(Beginning of PROVIDED RECORDS)

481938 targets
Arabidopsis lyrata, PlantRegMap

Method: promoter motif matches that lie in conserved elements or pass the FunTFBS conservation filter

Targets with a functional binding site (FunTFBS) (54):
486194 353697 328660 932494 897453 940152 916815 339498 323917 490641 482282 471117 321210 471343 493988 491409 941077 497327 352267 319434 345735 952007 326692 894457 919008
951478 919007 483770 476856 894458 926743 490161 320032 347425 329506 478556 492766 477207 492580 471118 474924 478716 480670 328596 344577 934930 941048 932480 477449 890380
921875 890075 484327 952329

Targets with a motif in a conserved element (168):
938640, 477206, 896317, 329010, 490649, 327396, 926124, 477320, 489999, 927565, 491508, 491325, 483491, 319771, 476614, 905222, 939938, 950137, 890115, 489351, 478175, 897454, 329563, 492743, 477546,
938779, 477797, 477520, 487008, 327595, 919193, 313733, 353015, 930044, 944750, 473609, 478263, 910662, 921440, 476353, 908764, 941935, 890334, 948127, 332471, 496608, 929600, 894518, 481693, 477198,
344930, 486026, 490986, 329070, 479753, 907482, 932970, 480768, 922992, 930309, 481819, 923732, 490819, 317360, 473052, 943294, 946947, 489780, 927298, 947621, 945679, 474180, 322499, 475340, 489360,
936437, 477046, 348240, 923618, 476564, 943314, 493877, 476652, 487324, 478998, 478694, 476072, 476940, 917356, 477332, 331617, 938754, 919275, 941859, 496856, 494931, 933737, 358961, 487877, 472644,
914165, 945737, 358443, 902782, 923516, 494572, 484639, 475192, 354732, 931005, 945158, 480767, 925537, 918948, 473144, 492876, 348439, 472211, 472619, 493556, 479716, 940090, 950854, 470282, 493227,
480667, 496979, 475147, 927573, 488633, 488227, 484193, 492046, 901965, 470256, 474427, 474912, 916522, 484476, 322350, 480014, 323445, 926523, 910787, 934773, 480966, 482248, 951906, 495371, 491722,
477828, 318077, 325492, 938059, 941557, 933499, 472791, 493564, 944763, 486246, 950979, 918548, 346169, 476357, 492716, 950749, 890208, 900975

(End of PROVIDED RECORDS)

### WHAT YOU NEED TO DO
All lines of the entries containing the string "motif" must be shown in full.

### TASK RESPONSE
Method: promoter motif matches that lie in conserved elements or pass the FunTFBS conservation filter
Targets with a motif in a conserved element (168):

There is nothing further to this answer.